Siamo alla vigilia del prossimo Esame di Stato che, come sappiamo, ripristinerà alcune prove del periodo pre-Covid, come la seconda prova di carattere nazionale, e ristabilirà la composizione della commissione con membri interni ed esterni, anche questa risalente alla scuola pre-pandemia. La prova orale, invece, dovrebbe confermare il sistema del materiale/spunto, da cui lo studente o la studentessa dovranno sviluppare un ragionamento che sia in grado di collegare le diverse discipline d’esame.
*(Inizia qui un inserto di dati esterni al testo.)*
Regulon: RutR regulon
Species: Mesorhizobium sp. BNC1
Database: RegPrecise 3
Biological process: Pyrimidine utilization
Effector: Uracil
Regulator family: TetR
Regulator locus tag: Meso_2041
Regulog: RutR - Rhizobiales
Regulator type: Transcription factor
Regulation mode: repressor
Size: 16 genes in 4 operons
Method: comparative genomics reconstruction; positions are relative to the first gene's start codon

Regulated operons:
Operon pydX-Meso_2056-pydA
  Site: ATTTGACTGATTGATAAAAA at -64 (score 5.6)
  pydX (Meso_2057): Pyridine nucleotide-disulphide oxidoreductase associated with reductive pyrimidine catabolism
  Meso_2056: Hypothetical protein
  pydA (Meso_2055): Dihydropyrimidine dehydrogenase [NADP+] (EC 1.3.1.2)
Operon rutR
  Site: TTTTGACCGTTTGGACAATC at -130 (score 5.2)
  rutR (Meso_2041): Transcriptional regulator RutR of pyrimidine catabolism, TetR family
Operon pntA-pntB-pntC-cdd-deoD-deoA
  Site: TGTTGACCAAAAGATAAAAT at -18 (score 5.3)
  pntA (Meso_3652): Predicted nucleoside ABC transporter, ATP-binding protein
  pntB (Meso_3653): Predicted nucleoside ABC transporter, permease protein 1
  pntC (Meso_3654): Predicted nucleoside ABC transporter, permease protein 2
  cdd (Meso_3655): Cytidine deaminase (EC 3.5.4.5)
  deoD (Meso_3656): Purine nucleoside phosphorylase (EC 2.4.2.1)
  deoA (Meso_3657): Thymidine phosphorylase (EC 2.4.2.4)
Operon praX-pydC-pytA-pytB-pytC-pytD
  Site: GATTGTCCAAACGGTCAAAA at -88 (score 4.9)
  praX (Meso_2042): Omega-amino acid--pyruvate aminotransferase (EC 2.6.1.18)
  pydC (Meso_2043): Beta-ureidopropionase (EC 3.5.1.6)
  pytA (Meso_2044): Pyrimidine ABC transporter ATP-binding protein
  pytB (Meso_2045): Pyrimidine ABC transporter, permease protein 1
  pytC (Meso_2046): Pyrimidine ABC transporter, permease protein 2
  pytD (Meso_2047): Pyrimidine ABC transporter, substrate-binding protein
Candidate Homo sapiens genes, from OCR of the figure and alias matching: RPS6KB2, AKT2, RPS6KB1, AKT1, AKT3, MTOR

Caption: Schematic presentation of mechanism underling senescence-induced dysfunctions in endothelial progenitor cells and osteoblasts. Osteoblasts osteogenic activity and EPCs migratory activity both decreased in the co-culture system using senescent EPCs. Senescent EPCs decreased activation of Akt/mTOR/p70S6K signaling pathway, and elevated intracellular reactive oxygen species (ROS) and mitochondrial dysfunction (including decreased intracellular ATP and mitochondrial coupling efficiency) when co-cultured with osteoblasts.
Paper: Senescence Induces Dysfunctions in Endothelial Progenitor Cells and Osteoblasts by Interfering Translational Machinery and Bioenergetic Homeostasis. Guo-Shou Wang, et al. Int J Mol Sci. 2018 Jul;19(7):1997. PMC6073720, F7
Pathway figure: Schematic presentation of mechanism underling senescence-induced dysfunctions in endothelial progenitor cells and osteoblasts
MNXR168492: reaction in the MetaNetX namespace

Reaction: octadecanoyl-CoA (MNXM1104352) + 2 malonyl-CoA (MNXM1106093) + 2 H(+) (MNXM1) = 2 CO2 (MNXM13) + 4-hydroxy-6-heptadecylpyran-2-one (MNXM146967) + 3 CoA (MNXM727276)
Mass and charge balanced.
Compounds:
- octadecanoyl-CoA (MNXM1104352; chebi:57394), C39H66N7O17P3S, charge -4, SMILES CCCCCCCCCCCCCCCCCC(=O)SCCNC(=O)CCNC(=O)[C@H](O)C(C)(C)COP(=O)([O-])OP(=O)([O-])OC[C@H]1O[C@@H](N2C=NC3=C2N=CN=C3N)[C@H](O)[C@@H]1OP(=O)([O-])[O-]
- malonyl-CoA (MNXM1106093; chebi:57384), C24H33N7O19P3S, charge -5, SMILES CC(C)(COP(=O)([O-])OP(=O)([O-])OC[C@H]1O[C@@H](N2C=NC3=C2N=CN=C3N)[C@H](O)[C@@H]1OP(=O)([O-])[O-])[C@@H](O)C(=O)NCCC(=O)NCCSC(=O)CC(=O)[O-]
- H(+) (MNXM1; mnx:PROTON), H, charge 1, SMILES [H+]
- CO2 (MNXM13; chebi:16526), CO2, charge 0, SMILES O=C=O
- 4-hydroxy-6-heptadecylpyran-2-one (MNXM146967; chebi:84169), C22H38O3, charge 0, SMILES CCCCCCCCCCCCCCCCCC1=CC(O)=CC(=O)O1
- CoA (MNXM727276; chebi:57287), C21H32N7O16P3S, charge -4, SMILES CC(C)(COP(=O)([O-])OP(=O)([O-])OC[C@H]1O[C@@H](N2C=NC3=C2N=CN=C3N)[C@H](O)[C@@H]1OP(=O)([O-])[O-])[C@@H](O)C(=O)NCCC(=O)NCCS

The same reaction in each source database:
- Rhea 44280: octadecanoyl-CoA + 2 malonyl-CoA + 2 H(+) = 4-hydroxy-6-heptadecylpyran-2-one + 2 CO2 + 3 CoA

Anche quest’anno quindi, e probabilmente negli anni a venire, si continuerà a privilegiare una preparazione trasversale, incentrata più sulla capacità del candidato di connettere le diverse conoscenze, rispetto a una esposizione legata ai contenuti specifici delle singole materie. Questa concezione dell’esame orale è il risultato coerente degli ultimi dieci, se non ormai vent’anni di rielaborazione della didattica, incentrata sull’idea di competenze, soft skills etc.
Al di là di quello che ciascuno di noi può pensare di questa trasformazione della pedagogia scolastica, di cui al momento dobbiamo solo prendere atto, vorrei suggerire una riflessione e, di conseguenza, una proposta, di riforma dell’ultimo anno di liceo, anche in riferimento all’attuale modalità dell’Esame di Stato (la proposta si limita al liceo, perché è il settore in cui insegno, non sono quindi in grado di dire se potrebbe andar bene anche per gli istituti tecnici e professionali).
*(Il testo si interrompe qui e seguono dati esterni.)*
44. SLC38A1, SLC38A2, SLC38A3, SLC38A4, SLC39A1, SLC39A14, SLC39A2, SLC39A3, SLC39A6, SLC39A7, SLC39A8, SLC3A1, SLC3A2, SLC40A1, SLC41A2, SLC44A4, SLC45A2, SLC46A2, SLC49A4, SLC4A10, SLC4A2, SLC4A3, SLC4A4, SLC4A5, SLC4A7, SLC4A8, SLC51B, SLC52A1, SLC5A1, SLC5A2, SLC5A3, SLC5A4, SLC5A7, SLC67A1, SLC6A11, SLC6A12, SLC6A13, SLC6A14, SLC6A15, SLC6A16, SLC6A18, SLC6A19, SLC6A2, SLC6A20, SLC6A3, SLC6A4, SLC6A5, SLC6A6, SLC6A7, SLC6A8
45. SLC6A9, SLC7A1, SLC7A10, SLC7A11, SLC7A13, SLC7A2, SLC7A4, SLC7A7, SLC7A8, SLC8A1, SLC8A2, SLC8A3, SLC8B1, SLC9A1, SLC9A2, SLC9A3, SLC9A5, SLC9A6, SLC9A7, SLC9A8, SLCO1A2, SLCO1B1, SLCO1B3, SLCO1C1, SLCO3A1, SLCO4A1, SLCO4C1, SLF1, SLITRK1, SLITRK3, SLITRK5, SLMAP, SLN, SMG9, SMPD1, SMPD2, SMPD3, SNN, SNRK, SNX13, SNX14, SOAT1, SOAT2, SON, SORCS1, SORCS2, SORCS3, SORT1, SOX1, SPACA1
46. SPAG9, SPAST, SPATA9, SPCS2, SPCS3, SPG7, SPINT1, SPINT2, SPN, SPNS1, SPPL2A, SPPL2B, SPPL3, SPTLC1, SPTLC2, SQLE, SRD5A1, SRD5A2, SREBF1, SREBF2, SREK1, SRPRB, SSC4D, SSPN, SSR2, SSR3, SSR4, SSTR1, SSTR2, SSTR3, SSTR4, SSTR5, ST14, ST3GAL1, ST3GAL2, ST3GAL3, ST3GAL5, ST3GAL6, ST6GAL1, ST6GALNAC1, ST6GALNAC4, ST8SIA1, ST8SIA3, ST8SIA5, ST8SIA6, STARD3, STARD3NL, STEAP1, STEAP1B, STEAP2
47. STEAP3, STIM1, STIM2, STIMATE, STK35, STOM, STOML1, STOML3, STRA6, STRADB, STS, STT3A, STUM, STX12, STX16, STX18, STX1A, STX1B, STX2, STX3, STX4, STX5, STX6, STX7, STX8, STYK1, SUN1, SUN2, SURF1, SURF4, SUSD6, SV2A, SV2B, SV2C, SVOP, SYNE1, SYNE2, SYNE3, SYNGR1, SYNGR3, SYNGR4, SYNJ2BP, SYNPR, SYNRG, SYPL1, SYPL2, SYS1, SYT1, SYT11, SYT13
48. SYT14, SYT2, SYT3, SYT4, SYT5, SYT7, SYT8, SYT9, SYVN1, TACR1, TACR2, TAF1B, TAF6L, TAFAZZIN, TAOK2, TAP1, TAP2, TAPBP, TAPBPL, TAS1R1, TAS1R2, TAS2R1, TAS2R4, TAS2R5, TAS2R7, TAS2R8, TAS2R9, TBXA2R, TBXAS1, TCIRG1, TCTN3, TECR, TECTA, TEK, TENM1, TENM3, TENM4, TENT4A, TEX14, TEX35, TFF3, TGFA, TGFBR1, TGFBR2, TGFBR3, TGOLN2, THAP11, THBD, THSD1, TIMM17A
49. TIMM17B, TIMM21, TIMM22, TIMM23, TIMM50, TIMMDC1, TLCD3A, TLCD3B, TLCD4, TLE2, TLR1, TLR10, TLR2, TLR3, TLR4, TLR6, TLR7, TLR8, TM4SF1, TM4SF4, TM7SF2, TM7SF3, TM9SF1, TM9SF2, TM9SF3, TMBIM6, TMC2, TMED1, TMED10, TMEFF1, TMEM115, TMEM117, TMEM126A, TMEM130, TMEM132A, TMEM143, TMEM14B, TMEM168, TMEM185A, TMEM186, TMEM187, TMEM192, TMEM237, TMEM243, TMEM33, TMEM43, TMEM47, TMEM50A, TMEM50B, TMEM67
50. TMEM8B, TMEM9, TMEM91, TMEM98, TMIGD3, TMPO, TMPRSS11D, TMPRSS13, TMPRSS2, TMPRSS3, TMPRSS4, TMPRSS6, TMPRSS9, TMTC2, TMUB2, TMX1, TNFRSF10B, TNFRSF10C, TNFRSF10D, TNFRSF11A, TNFRSF12A, TNFRSF13B, TNFRSF13C, TNFRSF14, TNFRSF17, TNFRSF18, TNFRSF19, TNFRSF1A, TNFRSF21, TNFRSF25, TNFRSF8, TNFRSF9, TNFSF10, TNFSF11, TNFSF12, TNFSF13, TNFSF13B, TNFSF14, TNFSF4, TNFSF8, TNFSF9, TNMD, TNRC6A, TOM1L1, TOMM20, TOMM22, TOMM70, TOP1MT, TOR1A, TOR1AIP1
MNXR119430: reaction in the MetaNetX namespace

Reaction: pppGp(2'-5')A (MNXM1100617) + diphosphate (MNXM11) = GTP (MNXM1103553) + ATP (MNXM3)
Mass and charge balanced.
Compounds:
- pppGp(2'-5')A (MNXM1100617; metacycM:CPD-16785), C20H23N10O20P4, charge -5, SMILES NC1=NC2=C(N=CN2[C@@H]2O[C@H](COP(=O)([O-])OP(=O)([O-])OP(=O)([O-])[O-])[C@@H](OP(=O)([O-])OC[C@H]3O[C@@H](N4C=NC5=C(N)N=CN=C54)[C@H](O)[C@@H]3O)[C@H]2O)C(=O)N1
- diphosphate (MNXM11; chebi:33019), HO7P2, charge -3, SMILES [H]OP(=O)([O-])OP(=O)([O-])[O-]
- GTP (MNXM1103553; chebi:37565), C10H12N5O14P3, charge -4, SMILES NC1=NC2=C(N=CN2[C@@H]2O[C@H](COP(=O)([O-])OP(=O)([O-])OP(=O)([O-])[O-])[C@@H](O)[C@H]2O)C(=O)N1
- ATP (MNXM3; chebi:30616), C10H12N5O13P3, charge -4, SMILES NC1=NC=NC2=C1N=CN2[C@@H]1O[C@H](COP(=O)([O-])OP(=O)([O-])OP(=O)([O-])[O-])[C@@H](O)[C@H]1O

The same reaction in each source database:
- MetaCyc RXN-15539: ATP + GTP => pppGp(2'-5')A + diphosphate
- ModelSEED rxn41069: ATP + GTP = PPi + H+ + pppGp(2'-5')A
# Probable tRNA sulfurtransferase (gene THII, UniProt C4ZAY9, HMDBP12321); also called Sulfur carrier protein ThiS sulfurtransferase, Thiamine biosynthesis protein ThiI, tRNA 4-thiouridine synthase

Organism: Agathobacter rectalis ATCC 33656
EC: 2.8.1.4
Specific function: Catalyzes the ATP-dependent transfer of a sulfur to tRNA to produce 4-thiouridine in position 8 of tRNAs, which functions as a near-UV photosensor. Also catalyzes the transfer of sulfur to the sulfur carrier protein ThiS, forming ThiS-thiocarboxylate. This is a step in the synthesis of thiazole, in the thiamine biosynthesis pathway. The sulfur is donated as persulfide by IscS.
Domains: ThiI (PF02568), THUMP (PF02926)

## Associated metabolites
4-Thiouridine

## Pathways
Biosynthesis of cofactors (map01240); Sulfur relay system (map04122); thiamine diphosphate biosynthesis; Thiamine metabolism (map00730)

## Gene Ontology
Biological process: tRNA thio-modification; thiamine diphosphate biosynthetic process; thiamine biosynthetic process
Cellular component: cytoplasm
Molecular function: ATP binding; tRNA binding; tRNA adenylyltransferase activity; sulfurtransferase activity

## References
PMID 19321416
Pathway figure: Gotta Go Slow: Two Evolutionarily Distinct Annelids Retain a Common Hedgehog Pathway Composition, Outlining Its Pan-Bilaterian Core
Paper: Gotta Go Slow: Two Evolutionarily Distinct Annelids Retain a Common Hedgehog Pathway Composition, Outlining Its Pan-Bilaterian Core. Sofia Platova, et al. Int J Mol Sci. 2022 Nov;23(22):14312. PMC9695228, F1
Automatic matches of the figure's words to Drosophila melanogaster gene names (unchecked): ptc, On, hi, Off, hh, smo, cha, ci, un, mh

Caption: The scheme of the Hedgehog pathway in Drosophila (A) and mammals (B). Hh Off, absence of the ligand; Hh On, presence of the ligand. The dashed lines show the movement of signaling components inside the cell. Arrows indicate the protein interactions and modifications. The Hh ligand is secreted by Hh-producing cells with the help of Disp and interacts with the Ptc receptor on recipient cells. This interaction leads to the removal of the inhibition effect from the other receptor Smo. Active Smo provides signal transduction inside the cell, preventing the cleavage of the transcription factor Gli/Ci. Full-sized Gli/Ci goes to the nucleus and acts as a gene activator [,,,]. For details, see the Results section.
Compound: Nojirimycin
KEGG compound C06763
Also called: 5-Amino-5-deoxy-D-glucopyranose

[Properties]
Formula: C6H13NO5
Exact mass: 179.0794
Mol weight: 179.17

[Classification]
Compounds with biological roles > Antibiotics > Others > Pure sugars

[Cross-references]
CAS: 15218-38-9
PubChem: 8983
KNApSAcK: C00018724
NIKKAJI: J15.857G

La riflessione e la proposta partono da una domanda e una considerazione. La domanda: ha ancora senso un quinto anno di liceo in cui ogni studente deve continuare a studiare tutte le materie, in vista di un esame finale che non richiederà più la conoscenza per contenuti, ma un’esposizione perlopiù libera e personale a partire da un materiale non necessariamente disciplinare? La considerazione: molti studenti, arrivati all’ultimo anno di liceo, non hanno ancora le idee chiare su quale facoltà universitaria scegliere. E non si tratta solo di un problema dell’orientamento scolastico, ma è dovuto, a mio avviso, al fatto che ancora al quinto e ultimo anno ogni studente è costretto a studiare tutte le materie, sia quelle in cui è portato, sia quelle in cui non è portato, ciò che gli impedisce di capire quale possa essere il suo reale talento intellettuale, dal momento che deve dedicare tempo ed energie a tutte le materie, senza concentrarsi realmente su quelle che potrebbero mostrargli una futura strada universitaria.
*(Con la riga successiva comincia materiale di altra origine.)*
Substrates and products:
- enzyme catalyzes the hydrolysis of a variety of asparagine and aspartyl compounds containing a free alpha-carboxyl group and a free alpha-amino group, study of enzyme specificity with 14 substrate analogues where the structure of the aspartyl group is changed, the alpha-carboxyl group is necessary for enzyme activity, but not the alpha-amino group, whose position acts as an anchor in the binding site for the substrate, no substrate: N-acetyl-D-glucosamine, intramolecular autoproteolytic activation reaction; Homo sapiens [Risley 2001a]
- glycosylasparaginase hydrolyzes the N-glycosidic carbohydrate-to-protein linkage region, aspartylglucosamine, to L-aspartic acid and L-amino-N-acetylglucosamine through a reaction mechanism similar to L-asparaginase; Homo sapiens [Kelo 2009]
- processing and activation of aspartylglucosaminidase by autocatalytic cleavage, overview; Homo sapiens [Banning 2017]
- 1-L-beta-aspartamido-(2-acetamido)-1,2-dideoxy-beta-D-galactose + H2O -> L-aspartate + NH3 + 2-acetamido-2-deoxy-beta-D-galactose (low activity); Sus scrofa [Tanaka 1973]
- 1-L-beta-aspartamido-beta-D-galactose + H2O -> L-aspartate + beta-D-galactose + NH3; Sus scrofa [Tanaka 1973]
- 1-L-beta-aspartamido-beta-D-glucose + H2O -> L-aspartate + beta-D-glucose + NH3 (high activity); Sus scrofa [Tanaka 1973]
- 1-L-beta-aspartamido-beta-D-mannose + H2O -> L-aspartate + beta-D-mannose + NH3; Sus scrofa [Tanaka 1973]
- 2-acetamido-1-beta-(L-aspartamido)-1,2-dideoxy-beta-D-glucose + H2O -> 2-acetamido-1-amino-1,2-dideoxy-beta-D-glucose + L-aspartate; Homo sapiens, Sus scrofa [Enomaa 1992, Rip 1992, Tanaka 1973]
- 2-acetamido-1-beta-(L-aspartamido)-1,2-dideoxy-beta-D-glucose + H2O -> 2-acetamido-1-amino-1,2-dideoxy-beta-D-glucose + L-aspartate (complex enzyme system in tissue homogenates); Homo sapiens [Dugal 1977b]
- 2-acetamido-1-beta-(L-aspartamido)-1,2-dideoxy-beta-D-glucose + H2O -> 2-acetamido-1-amino-1,2-dideoxy-beta-D-glucose + L-aspartate (product: additional product: NH3, in equimolar amounts of N-acetylglucosamine and L-aspartate); Sus scrofa [Kohno 1972]
- 2-acetamido-1-beta-(L-aspartamido)-1,2-dideoxy-beta-D-glucose + H2O -> 2-acetamido-1-amino-1,2-dideoxy-beta-D-glucose + L-aspartate (product: no asparaginase activity); Rattus sp. [Mahadevan 1967]
- 2-acetamido-1-beta-(L-aspartamido)-1,2-dideoxy-beta-D-glucose + H2O => 2-acetamido-1-amino-1,2-dideoxy-beta-D-glucose + L-aspartate (2 stages of hydrolysis; product: non-enzymatic degradation of 1-amino-N-acetylglucosamine to NH3 + N-acetyl-beta-D-glucosamine); Gallus gallus [Tarentino 1969]
- 2-acetamido-1-beta-(L-aspartamido)-1,2-dideoxy-D-glucose + H2O -> ?; Homo sapiens [Saarela 2004a]
- aspartic acid beta-(4-nitroanilide) + H2O -> 4-nitroaniline + L-aspartate; Homo sapiens [Pande 2018, Pande 2019]
- L-asparagine + H2O -> L-aspartate + NH3 (poor substrate in kidney); Sus scrofa [Tanaka 1973]
- L-asparagine + H2O => L-aspartate + NH3; Asobara tabida, Leptopilina heterotoma [Coulette 2017]
- L-aspartic acid beta-(7-amido-4-methylcoumarin) + H2O -> 7-amino-4-methylcoumarin + L-aspartate; Homo sapiens [Noronkoski 1997, Mononen 1994]
- L-aspartic acid-b-7-amido-4-methylcoumarin + H2O -> 7-amino-4-methylcoumarin + L-aspartate; Homo sapiens [Mills 2006]
- L-aspartic acid-p-nitrolanilide + H2O -> p-nitroaniline + L-aspartate; Elizabethkingia meningoseptica [Tarentino 1993]
- L-aspartyl-beta-(7-amido-4-methylcoumarin) + H2O => L-aspartic acid + 7-amino-4-methylcoumarin; Asobara tabida, Leptopilina heterotoma [Coulette 2017]
- L-aspartylglucosamine + H2O => L-aspartate + glucosamine; Asobara tabida, Leptopilina heterotoma [Coulette 2017]
- N4-(2-acetamido-2-deoxy-beta-D-glucopyranosyl)-L-asparagine + H2O -> 2-acetamido-2-deoxy-beta-D-glucopyranosylamine + L-asparagine (catalyzes the hydrolysis of the N-glycosylic bond); Homo sapiens [Risley 2001a]
- N4-(beta-N-acetyl-D-glucosaminyl)-L-asparagine + H2O -> 2-acetamido-1-amino-1,2-dideoxy-beta-D-glucose + L-aspartate; Homo sapiens [Kelo 2009]
- N4-(beta-N-acetyl-D-glucosaminyl)-L-asparagine + H2O -> N-acetyl-beta-D-glucosaminylamine + L-aspartate; Elizabethkingia meningoseptica [Wang 2007]
- N4-(beta-N-acetyl-D-glucosaminyl)-L-asparagine + H2O -> N-acetyl-beta-D-glucosaminylamine + L-aspartate (Thr-206 is the N-terminal nucleophile that acts as catalytic residue, Thr-206 is stabilized by hydrogen bonds from Ser-72 and Thr-224, enzyme structure); Homo sapiens [Saarela 2004a]
- N4-(beta-N-acetyl-D-glucosaminyl)-L-asparagine + H2O -> N-acetyl-beta-D-glucosaminylamine + L-aspartate (active site structure); Elizabethkingia meningoseptica [Qian 2003]
- N4-(beta-N-acetyl-D-glucosaminyl)-L-asparagine + H2O -> N-acetyl-beta-D-glucosaminylamine + L-aspartate (enzyme catalyzes the hydrolysis of the N-glycosylic bond between asparagine and N-acetylglucosamine, mechanism involving formation of a tetra-hedral high-energy intermediate, presence of a second binding site that may recognize substituted acetamido groups); Homo sapiens [Risley 2001b]
- N4-(beta-N-acetylglucosaminyl)-L-asparagine + H2O -> N-acetyl-D-glucosaminylamine + L-aspartate; Asobara tabida [Vinchon 2010]
- ovalbumin + H2O -> L-aspartate + ?; Sus scrofa [Kohno 1972]
- ovalbumin glycopeptide + H2O -> L-aspartate + ? (intermediate activity); Gallus gallus [Tarentino 1969]
- ribonuclease B glycopeptide + H2O -> L-aspartate + ? (poor substrate, more activity with the pure glycopeptide); Gallus gallus [Tarentino 1969]
- sialo-transferrin + H2O -> L-aspartate + ? (intermediate activity); Gallus gallus [Tarentino 1969]
- Taka-amylase + H2O -> L-aspartate + ?; Sus scrofa [Kohno 1972]
Organism: Homo sapiens
Source: CollecTRI2
Regulator class: other regulator or complex
Content: signed links from curated resources and from text mining of abstracts (ExTRI2); counts in brackets are statements of an increase or a decrease

Activated targets (3):
- RAC1 (Rac family small GTPase 1): GOA
- FOS (Fos proto-oncogene, AP-1 transcription factor subunit): GOA
- GRIN1 (glutamate ionotropic receptor NMDA type subunit 1): GOA

Repressed targets (1):
- DISC1 (DISC1 scaffold protein): GOA

Regulator: NRXN1 (neurexin 1)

E qui si inserisce la proposta: trasformare l’ultimo anno di liceo in un anno in cui ogni studente, in collaborazione con il consiglio di classe, sceglie di seguire e studiare un numero limitato di materie, ossia quelle in cui dimostra un reale interesse e un autentico profitto. Due sarebbero le conseguenze positive:
- Per gli studenti: si sentirebbero più partecipi del proprio percorso educativo, in un’età ormai maggiorenne, diventando così anche corresponsabili di questo percorso, che loro stessi avrebbero scelto in corrispondenza dei propri interessi e risultati scolastici;
- Per i docenti: si troverebbero a insegnare la propria materia in classi composte da studenti realmente motivati e capaci, ciò che consentirebbe di sviluppare percorsi originali e di livello avanzato, rendendo più stimolante l’attività di insegnamento.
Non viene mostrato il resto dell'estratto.